Records to process
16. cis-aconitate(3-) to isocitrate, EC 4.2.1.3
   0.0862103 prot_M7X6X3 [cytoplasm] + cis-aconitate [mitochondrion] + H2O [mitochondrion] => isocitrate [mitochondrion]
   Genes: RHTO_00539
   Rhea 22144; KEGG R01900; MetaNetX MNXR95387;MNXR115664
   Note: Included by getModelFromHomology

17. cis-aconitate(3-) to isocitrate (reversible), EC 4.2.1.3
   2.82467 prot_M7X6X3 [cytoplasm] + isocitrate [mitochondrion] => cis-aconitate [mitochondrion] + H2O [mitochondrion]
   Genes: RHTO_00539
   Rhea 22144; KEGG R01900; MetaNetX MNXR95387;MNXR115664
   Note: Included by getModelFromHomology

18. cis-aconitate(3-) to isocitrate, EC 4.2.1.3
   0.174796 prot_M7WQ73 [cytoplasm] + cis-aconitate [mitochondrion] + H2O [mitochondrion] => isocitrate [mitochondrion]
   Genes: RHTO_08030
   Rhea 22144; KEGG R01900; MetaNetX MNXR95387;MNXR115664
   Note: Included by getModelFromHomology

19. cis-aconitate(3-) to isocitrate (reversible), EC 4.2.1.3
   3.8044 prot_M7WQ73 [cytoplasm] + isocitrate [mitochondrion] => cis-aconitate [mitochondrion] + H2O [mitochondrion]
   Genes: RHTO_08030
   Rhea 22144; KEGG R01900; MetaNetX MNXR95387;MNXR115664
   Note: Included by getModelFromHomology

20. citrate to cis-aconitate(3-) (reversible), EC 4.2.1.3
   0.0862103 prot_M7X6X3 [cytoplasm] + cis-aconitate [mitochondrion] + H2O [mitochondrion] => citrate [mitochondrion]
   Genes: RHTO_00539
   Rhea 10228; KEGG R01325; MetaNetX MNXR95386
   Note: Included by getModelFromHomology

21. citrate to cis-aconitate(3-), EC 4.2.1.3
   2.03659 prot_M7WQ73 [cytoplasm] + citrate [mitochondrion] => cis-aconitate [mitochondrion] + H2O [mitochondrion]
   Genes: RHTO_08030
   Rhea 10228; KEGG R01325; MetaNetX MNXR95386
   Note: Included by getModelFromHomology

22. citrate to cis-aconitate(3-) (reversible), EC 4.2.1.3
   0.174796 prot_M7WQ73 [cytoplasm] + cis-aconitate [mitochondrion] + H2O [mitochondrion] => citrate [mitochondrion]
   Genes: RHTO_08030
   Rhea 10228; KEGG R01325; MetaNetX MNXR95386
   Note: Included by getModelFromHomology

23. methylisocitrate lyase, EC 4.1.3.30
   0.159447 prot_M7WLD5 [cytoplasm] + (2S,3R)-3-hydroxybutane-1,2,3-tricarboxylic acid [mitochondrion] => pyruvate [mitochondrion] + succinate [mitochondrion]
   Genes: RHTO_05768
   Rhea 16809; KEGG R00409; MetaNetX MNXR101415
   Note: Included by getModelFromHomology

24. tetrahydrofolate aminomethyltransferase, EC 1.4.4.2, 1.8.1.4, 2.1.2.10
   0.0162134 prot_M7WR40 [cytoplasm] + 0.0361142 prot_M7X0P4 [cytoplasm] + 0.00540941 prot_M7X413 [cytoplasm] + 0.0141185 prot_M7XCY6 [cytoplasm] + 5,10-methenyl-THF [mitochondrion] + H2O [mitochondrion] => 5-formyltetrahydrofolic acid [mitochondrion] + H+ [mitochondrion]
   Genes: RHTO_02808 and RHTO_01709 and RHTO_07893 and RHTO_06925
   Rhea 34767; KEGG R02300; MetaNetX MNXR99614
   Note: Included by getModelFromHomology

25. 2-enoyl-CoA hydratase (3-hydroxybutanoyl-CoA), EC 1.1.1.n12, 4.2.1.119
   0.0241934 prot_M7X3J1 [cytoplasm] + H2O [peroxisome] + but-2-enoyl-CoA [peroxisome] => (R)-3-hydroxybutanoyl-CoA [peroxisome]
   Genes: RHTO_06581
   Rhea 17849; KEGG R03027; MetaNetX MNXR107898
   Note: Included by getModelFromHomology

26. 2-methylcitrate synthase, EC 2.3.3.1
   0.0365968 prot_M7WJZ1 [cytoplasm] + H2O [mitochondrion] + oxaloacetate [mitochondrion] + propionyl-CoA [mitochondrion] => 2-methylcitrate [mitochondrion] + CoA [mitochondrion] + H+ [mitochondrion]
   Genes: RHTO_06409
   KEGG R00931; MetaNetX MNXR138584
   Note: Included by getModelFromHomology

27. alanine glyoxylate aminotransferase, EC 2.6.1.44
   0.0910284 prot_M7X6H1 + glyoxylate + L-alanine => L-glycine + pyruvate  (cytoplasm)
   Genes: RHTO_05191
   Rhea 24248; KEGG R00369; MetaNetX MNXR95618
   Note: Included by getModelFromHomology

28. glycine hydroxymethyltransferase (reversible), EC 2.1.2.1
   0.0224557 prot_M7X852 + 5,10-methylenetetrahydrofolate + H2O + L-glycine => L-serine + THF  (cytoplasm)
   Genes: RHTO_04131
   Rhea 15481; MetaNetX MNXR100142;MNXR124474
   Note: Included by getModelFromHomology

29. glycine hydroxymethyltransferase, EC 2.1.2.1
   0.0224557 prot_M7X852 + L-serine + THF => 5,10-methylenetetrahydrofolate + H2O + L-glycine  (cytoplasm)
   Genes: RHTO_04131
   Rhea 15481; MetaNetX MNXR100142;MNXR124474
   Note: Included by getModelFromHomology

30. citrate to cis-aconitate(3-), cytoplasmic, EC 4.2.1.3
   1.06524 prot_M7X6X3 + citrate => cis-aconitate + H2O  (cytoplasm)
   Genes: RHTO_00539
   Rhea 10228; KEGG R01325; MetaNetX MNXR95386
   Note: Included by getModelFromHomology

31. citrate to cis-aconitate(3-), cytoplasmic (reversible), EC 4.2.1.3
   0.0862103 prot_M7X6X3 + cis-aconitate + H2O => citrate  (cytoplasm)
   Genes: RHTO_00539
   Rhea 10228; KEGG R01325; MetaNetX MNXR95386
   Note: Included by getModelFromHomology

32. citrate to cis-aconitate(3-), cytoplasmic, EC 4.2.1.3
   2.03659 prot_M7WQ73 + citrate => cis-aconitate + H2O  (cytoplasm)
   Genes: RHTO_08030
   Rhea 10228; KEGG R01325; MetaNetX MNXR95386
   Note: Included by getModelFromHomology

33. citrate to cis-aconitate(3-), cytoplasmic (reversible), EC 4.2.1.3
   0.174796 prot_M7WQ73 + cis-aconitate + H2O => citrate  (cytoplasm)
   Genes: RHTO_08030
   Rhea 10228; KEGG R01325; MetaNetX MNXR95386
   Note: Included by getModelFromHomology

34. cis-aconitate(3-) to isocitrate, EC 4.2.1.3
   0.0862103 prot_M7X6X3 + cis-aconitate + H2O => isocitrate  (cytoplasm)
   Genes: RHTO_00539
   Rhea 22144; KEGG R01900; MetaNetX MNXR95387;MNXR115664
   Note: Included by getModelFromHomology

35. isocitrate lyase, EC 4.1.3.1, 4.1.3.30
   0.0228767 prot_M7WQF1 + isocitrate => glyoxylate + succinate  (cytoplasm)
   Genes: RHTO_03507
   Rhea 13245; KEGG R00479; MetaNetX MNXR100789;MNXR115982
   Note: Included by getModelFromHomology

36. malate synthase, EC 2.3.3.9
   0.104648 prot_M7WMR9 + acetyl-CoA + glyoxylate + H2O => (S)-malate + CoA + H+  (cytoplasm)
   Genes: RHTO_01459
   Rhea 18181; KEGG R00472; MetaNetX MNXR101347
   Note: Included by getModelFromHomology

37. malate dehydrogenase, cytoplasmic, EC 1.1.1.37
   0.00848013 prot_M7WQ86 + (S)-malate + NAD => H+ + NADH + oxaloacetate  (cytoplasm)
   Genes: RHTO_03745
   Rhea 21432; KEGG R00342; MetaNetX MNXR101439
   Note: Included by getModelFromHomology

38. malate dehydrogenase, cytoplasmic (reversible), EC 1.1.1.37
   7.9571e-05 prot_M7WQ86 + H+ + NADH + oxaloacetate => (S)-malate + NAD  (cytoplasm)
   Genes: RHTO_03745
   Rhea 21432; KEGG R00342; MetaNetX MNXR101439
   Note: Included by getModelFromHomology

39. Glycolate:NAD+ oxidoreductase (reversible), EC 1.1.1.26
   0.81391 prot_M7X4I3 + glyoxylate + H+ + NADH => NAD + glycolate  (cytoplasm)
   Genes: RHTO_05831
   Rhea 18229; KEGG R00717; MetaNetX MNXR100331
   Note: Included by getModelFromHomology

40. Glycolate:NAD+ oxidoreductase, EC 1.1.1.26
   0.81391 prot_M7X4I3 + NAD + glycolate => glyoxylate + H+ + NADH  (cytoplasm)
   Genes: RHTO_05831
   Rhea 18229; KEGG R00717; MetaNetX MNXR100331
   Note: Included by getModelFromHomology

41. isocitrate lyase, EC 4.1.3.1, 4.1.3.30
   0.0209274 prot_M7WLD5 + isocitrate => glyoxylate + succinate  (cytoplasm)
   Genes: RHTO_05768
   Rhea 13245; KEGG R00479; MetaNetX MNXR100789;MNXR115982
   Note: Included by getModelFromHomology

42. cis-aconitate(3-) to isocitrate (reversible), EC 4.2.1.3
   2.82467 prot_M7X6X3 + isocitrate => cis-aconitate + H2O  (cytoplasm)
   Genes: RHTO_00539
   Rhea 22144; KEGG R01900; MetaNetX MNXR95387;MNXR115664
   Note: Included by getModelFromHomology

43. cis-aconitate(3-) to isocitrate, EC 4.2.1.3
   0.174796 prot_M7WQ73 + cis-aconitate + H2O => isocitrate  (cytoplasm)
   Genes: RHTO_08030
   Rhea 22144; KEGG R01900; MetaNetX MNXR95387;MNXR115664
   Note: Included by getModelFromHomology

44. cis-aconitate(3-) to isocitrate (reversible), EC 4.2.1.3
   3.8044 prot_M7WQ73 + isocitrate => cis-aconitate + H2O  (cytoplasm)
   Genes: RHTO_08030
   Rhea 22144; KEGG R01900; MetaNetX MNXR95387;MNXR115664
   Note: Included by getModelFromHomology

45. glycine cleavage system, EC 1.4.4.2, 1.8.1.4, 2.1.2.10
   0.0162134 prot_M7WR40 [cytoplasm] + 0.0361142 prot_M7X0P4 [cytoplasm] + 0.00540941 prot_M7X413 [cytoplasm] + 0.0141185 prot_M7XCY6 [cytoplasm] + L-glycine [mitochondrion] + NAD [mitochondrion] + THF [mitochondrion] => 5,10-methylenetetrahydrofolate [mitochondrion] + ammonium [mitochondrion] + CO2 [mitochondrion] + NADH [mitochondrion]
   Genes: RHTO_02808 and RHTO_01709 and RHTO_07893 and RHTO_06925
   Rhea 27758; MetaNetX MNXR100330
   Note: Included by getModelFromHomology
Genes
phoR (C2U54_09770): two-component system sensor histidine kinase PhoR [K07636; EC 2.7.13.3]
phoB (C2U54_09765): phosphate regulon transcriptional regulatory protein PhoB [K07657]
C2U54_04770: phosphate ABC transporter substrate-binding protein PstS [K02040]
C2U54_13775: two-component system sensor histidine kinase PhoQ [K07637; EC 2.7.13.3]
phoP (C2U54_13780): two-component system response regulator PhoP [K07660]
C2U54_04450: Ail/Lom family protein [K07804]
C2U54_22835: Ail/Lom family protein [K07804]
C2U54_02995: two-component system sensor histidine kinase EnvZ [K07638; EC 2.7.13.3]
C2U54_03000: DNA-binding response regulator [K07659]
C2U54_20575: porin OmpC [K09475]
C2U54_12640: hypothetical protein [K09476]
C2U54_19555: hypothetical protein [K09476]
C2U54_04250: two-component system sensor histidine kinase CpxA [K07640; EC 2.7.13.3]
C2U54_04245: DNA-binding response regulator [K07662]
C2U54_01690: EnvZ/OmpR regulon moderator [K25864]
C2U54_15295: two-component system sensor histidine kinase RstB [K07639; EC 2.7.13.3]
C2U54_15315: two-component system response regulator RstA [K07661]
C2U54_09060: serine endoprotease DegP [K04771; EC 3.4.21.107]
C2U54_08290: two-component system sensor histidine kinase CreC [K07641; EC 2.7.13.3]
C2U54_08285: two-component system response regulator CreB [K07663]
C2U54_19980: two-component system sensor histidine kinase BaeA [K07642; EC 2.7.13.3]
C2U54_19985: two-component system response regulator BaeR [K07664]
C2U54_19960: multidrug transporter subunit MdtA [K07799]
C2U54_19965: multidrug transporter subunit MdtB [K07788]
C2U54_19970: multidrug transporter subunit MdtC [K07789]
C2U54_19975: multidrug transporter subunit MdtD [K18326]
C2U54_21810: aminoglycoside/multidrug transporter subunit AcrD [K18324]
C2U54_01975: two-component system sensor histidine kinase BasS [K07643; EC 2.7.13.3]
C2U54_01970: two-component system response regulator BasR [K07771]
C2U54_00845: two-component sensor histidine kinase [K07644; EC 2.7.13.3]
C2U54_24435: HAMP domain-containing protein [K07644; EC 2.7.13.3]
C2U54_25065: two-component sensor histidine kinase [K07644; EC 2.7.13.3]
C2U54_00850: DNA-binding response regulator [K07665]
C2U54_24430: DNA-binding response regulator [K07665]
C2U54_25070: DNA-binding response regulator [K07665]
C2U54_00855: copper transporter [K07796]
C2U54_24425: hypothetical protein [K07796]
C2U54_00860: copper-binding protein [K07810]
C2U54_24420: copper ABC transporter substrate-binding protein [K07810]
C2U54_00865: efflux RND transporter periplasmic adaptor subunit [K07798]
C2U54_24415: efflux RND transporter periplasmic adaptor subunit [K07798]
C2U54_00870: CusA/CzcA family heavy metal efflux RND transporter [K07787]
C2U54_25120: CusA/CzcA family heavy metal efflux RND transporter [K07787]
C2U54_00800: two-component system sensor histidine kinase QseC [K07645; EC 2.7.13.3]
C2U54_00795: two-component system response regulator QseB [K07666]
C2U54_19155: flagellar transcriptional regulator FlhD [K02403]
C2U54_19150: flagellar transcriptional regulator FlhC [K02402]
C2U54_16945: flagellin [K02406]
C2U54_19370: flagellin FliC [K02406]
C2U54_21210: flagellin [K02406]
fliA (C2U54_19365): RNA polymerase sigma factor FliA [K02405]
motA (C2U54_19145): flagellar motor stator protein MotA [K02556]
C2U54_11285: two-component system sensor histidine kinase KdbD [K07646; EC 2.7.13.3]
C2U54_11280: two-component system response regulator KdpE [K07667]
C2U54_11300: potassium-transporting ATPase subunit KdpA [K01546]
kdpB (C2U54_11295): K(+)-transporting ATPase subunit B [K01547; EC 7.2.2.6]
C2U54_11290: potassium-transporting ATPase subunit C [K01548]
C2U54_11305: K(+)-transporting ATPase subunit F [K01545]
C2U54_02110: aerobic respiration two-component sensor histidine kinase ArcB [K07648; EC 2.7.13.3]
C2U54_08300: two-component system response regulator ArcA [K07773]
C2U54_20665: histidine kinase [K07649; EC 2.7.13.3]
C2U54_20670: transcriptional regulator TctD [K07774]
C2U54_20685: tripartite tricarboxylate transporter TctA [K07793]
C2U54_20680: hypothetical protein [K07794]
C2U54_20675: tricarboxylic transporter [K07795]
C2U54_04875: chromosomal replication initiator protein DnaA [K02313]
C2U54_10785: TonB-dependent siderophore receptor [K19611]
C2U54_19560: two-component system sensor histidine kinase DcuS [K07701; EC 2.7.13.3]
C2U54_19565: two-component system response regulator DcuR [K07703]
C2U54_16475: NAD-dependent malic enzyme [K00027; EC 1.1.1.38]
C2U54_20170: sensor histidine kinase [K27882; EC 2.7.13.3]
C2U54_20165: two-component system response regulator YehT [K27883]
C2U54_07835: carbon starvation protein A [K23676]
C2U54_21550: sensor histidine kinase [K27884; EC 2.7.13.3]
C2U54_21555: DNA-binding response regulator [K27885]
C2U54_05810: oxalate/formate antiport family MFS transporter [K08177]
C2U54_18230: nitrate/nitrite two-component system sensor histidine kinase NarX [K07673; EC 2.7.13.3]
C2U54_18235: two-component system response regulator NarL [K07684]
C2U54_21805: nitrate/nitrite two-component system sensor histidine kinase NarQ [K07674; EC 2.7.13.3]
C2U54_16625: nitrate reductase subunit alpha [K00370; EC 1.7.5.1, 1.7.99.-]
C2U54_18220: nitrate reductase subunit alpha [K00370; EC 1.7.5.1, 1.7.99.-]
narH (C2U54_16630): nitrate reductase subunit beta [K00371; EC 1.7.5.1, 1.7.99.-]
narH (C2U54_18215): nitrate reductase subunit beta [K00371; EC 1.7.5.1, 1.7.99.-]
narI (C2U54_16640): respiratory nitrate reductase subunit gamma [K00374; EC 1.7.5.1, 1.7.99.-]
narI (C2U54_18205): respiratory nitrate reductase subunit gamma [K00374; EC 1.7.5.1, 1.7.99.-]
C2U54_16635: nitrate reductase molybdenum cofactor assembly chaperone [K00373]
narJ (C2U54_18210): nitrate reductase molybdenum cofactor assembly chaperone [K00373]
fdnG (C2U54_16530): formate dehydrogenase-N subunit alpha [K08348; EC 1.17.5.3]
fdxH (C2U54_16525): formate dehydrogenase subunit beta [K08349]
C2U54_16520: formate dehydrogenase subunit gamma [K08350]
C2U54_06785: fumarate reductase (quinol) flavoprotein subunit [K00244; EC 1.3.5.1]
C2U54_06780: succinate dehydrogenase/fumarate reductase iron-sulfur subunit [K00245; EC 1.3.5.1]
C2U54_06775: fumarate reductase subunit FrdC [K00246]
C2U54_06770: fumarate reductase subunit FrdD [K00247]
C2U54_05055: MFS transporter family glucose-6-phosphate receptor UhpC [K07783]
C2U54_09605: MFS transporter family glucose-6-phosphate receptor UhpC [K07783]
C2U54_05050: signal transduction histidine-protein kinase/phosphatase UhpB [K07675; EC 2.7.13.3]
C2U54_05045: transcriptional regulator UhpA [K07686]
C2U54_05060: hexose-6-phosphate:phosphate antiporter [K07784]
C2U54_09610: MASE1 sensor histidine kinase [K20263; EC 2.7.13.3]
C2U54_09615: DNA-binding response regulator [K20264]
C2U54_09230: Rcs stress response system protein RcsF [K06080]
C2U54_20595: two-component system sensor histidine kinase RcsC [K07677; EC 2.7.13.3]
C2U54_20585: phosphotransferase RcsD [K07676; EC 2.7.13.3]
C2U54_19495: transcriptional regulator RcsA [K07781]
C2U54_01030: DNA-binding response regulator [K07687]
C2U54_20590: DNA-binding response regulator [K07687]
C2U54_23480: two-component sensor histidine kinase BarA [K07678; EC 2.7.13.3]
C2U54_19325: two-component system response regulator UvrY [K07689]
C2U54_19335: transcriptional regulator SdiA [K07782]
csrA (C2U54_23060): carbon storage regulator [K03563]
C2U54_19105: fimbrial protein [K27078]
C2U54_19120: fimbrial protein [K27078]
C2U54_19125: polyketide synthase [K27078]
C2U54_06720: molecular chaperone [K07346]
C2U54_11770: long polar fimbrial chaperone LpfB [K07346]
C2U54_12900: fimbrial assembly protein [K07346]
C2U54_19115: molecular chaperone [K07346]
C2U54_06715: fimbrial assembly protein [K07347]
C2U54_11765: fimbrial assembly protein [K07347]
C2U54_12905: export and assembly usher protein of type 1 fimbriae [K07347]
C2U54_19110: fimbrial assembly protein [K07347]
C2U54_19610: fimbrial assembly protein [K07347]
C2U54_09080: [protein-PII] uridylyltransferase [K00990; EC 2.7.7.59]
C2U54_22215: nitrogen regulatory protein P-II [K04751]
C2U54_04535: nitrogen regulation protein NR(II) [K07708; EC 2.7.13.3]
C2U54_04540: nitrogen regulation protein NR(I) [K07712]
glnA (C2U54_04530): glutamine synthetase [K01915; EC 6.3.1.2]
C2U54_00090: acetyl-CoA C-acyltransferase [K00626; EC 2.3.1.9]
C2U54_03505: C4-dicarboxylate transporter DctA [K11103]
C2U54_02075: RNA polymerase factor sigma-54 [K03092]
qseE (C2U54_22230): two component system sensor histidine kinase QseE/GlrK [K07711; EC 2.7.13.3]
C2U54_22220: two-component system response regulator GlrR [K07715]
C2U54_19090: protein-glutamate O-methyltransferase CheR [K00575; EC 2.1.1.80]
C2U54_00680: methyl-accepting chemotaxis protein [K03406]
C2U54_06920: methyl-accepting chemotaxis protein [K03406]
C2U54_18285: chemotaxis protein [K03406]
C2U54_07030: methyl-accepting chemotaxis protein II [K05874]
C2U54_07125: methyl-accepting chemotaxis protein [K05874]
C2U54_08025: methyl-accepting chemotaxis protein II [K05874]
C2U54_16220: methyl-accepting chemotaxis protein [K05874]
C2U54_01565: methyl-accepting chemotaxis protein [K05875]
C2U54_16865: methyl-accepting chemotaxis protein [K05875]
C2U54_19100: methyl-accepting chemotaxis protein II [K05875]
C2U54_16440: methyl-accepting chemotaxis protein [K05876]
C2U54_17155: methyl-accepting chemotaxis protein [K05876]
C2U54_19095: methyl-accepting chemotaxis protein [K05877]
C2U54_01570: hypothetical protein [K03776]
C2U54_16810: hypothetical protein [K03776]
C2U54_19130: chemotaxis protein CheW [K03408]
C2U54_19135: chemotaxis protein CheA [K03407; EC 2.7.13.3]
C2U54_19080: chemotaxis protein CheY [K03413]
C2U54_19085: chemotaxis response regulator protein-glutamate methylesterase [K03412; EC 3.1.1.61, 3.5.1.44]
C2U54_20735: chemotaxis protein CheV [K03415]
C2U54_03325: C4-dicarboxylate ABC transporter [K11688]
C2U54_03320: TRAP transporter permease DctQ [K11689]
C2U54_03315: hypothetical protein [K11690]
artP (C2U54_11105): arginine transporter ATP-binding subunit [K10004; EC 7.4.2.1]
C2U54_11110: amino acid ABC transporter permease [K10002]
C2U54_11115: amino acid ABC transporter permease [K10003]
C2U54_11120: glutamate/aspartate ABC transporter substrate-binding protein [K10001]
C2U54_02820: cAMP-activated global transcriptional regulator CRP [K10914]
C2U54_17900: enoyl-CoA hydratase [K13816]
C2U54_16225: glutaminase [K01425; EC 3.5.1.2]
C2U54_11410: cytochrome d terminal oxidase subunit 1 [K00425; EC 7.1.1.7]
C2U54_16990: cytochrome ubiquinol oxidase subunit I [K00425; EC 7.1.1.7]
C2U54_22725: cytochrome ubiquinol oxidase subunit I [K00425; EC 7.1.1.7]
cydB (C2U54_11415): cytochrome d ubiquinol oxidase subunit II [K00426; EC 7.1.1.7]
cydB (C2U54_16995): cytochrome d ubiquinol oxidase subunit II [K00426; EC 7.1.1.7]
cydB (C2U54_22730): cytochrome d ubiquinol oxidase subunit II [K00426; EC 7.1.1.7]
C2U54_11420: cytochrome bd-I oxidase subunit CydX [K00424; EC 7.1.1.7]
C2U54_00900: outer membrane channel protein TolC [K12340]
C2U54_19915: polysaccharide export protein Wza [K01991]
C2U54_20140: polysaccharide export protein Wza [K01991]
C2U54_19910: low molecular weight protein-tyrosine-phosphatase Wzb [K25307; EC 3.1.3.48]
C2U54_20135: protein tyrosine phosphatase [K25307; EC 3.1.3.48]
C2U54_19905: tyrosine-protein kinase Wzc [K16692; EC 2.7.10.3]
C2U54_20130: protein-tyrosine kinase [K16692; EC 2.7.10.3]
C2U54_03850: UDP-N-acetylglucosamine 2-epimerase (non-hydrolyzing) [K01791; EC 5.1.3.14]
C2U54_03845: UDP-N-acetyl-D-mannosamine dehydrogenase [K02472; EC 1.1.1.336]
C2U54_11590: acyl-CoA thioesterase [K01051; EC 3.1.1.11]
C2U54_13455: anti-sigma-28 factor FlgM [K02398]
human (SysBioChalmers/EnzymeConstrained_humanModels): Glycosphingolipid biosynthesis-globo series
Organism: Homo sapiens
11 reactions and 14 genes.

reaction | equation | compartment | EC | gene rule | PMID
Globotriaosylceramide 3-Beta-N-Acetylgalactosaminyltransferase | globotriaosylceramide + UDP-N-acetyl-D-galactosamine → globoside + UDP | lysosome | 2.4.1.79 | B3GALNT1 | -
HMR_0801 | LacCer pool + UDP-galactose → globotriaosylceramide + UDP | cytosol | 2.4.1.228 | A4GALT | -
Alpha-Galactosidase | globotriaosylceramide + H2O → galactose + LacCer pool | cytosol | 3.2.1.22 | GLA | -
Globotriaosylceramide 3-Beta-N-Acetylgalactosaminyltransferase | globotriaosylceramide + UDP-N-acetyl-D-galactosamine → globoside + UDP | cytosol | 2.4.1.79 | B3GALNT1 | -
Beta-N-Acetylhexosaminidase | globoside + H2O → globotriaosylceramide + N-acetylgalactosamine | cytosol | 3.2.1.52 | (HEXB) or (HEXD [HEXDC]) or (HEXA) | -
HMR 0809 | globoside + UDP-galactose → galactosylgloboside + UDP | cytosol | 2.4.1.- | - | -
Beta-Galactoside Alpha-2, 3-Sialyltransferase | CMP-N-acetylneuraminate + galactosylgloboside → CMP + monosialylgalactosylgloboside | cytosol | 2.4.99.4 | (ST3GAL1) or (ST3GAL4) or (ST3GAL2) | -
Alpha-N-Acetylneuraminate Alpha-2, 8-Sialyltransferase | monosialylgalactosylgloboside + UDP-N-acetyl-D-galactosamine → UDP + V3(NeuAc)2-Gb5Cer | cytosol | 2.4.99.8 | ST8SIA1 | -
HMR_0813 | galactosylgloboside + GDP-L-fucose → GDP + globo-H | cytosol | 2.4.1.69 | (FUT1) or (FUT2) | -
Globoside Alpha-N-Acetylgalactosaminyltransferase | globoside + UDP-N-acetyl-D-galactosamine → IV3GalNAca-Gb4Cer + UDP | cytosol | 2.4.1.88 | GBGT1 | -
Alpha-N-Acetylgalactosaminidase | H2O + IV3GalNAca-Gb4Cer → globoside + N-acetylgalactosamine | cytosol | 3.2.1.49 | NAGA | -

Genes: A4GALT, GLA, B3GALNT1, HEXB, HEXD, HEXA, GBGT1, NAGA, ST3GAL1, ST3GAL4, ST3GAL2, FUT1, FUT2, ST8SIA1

Work to complete
As the answer, set down only the lines from the data above between the one holding "C2U54_20165: two-component system" and the one holding "C2U54_18235: two-component system", inclusive, exactly as they read.

Problem solution
C2U54_20165: two-component system response regulator YehT [K27883]
C2U54_07835: carbon starvation protein A [K23676]
C2U54_21550: sensor histidine kinase [K27884; EC 2.7.13.3]
C2U54_21555: DNA-binding response regulator [K27885]
C2U54_05810: oxalate/formate antiport family MFS transporter [K08177]
C2U54_18230: nitrate/nitrite two-component system sensor histidine kinase NarX [K07673; EC 2.7.13.3]
C2U54_18235: two-component system response regulator NarL [K07684]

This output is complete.